## Assignment
Every line of the data that includes "figure" should be copied out.

## Input data
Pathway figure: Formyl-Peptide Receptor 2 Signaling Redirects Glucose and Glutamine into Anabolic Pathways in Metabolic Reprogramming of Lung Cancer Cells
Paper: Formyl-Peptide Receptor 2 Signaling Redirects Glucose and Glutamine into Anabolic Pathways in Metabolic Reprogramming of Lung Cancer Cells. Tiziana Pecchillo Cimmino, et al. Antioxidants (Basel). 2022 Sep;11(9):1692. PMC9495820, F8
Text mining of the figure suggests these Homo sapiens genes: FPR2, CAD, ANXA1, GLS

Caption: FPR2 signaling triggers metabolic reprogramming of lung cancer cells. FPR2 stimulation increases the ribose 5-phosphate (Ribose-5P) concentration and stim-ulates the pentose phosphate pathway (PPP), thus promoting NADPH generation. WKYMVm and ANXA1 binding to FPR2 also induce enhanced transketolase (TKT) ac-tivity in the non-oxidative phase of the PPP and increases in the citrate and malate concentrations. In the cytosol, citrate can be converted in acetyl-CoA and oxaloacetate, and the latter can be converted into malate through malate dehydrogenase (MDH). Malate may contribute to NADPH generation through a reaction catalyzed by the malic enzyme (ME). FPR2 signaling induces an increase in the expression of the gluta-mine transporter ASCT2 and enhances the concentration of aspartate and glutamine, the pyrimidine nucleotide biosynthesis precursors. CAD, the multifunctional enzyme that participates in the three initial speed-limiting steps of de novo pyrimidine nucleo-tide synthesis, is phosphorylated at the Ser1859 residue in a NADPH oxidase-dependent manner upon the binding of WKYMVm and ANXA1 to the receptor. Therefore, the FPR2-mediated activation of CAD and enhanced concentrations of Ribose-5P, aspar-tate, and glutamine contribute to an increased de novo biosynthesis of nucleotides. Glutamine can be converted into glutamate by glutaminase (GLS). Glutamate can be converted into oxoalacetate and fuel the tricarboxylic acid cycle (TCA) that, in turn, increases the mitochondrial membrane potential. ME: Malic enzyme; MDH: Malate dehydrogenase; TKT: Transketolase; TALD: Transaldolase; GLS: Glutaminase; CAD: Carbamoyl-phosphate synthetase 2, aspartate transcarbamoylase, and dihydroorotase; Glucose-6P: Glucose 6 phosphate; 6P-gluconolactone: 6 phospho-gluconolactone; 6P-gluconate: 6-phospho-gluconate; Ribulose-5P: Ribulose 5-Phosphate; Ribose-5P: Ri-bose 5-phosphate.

## Exercise answer
Pathway figure: Formyl-Peptide Receptor 2 Signaling Redirects Glucose and Glutamine into Anabolic Pathways in Metabolic Reprogramming of Lung Cancer Cells
Text mining of the figure suggests these Homo sapiens genes: FPR2, CAD, ANXA1, GLS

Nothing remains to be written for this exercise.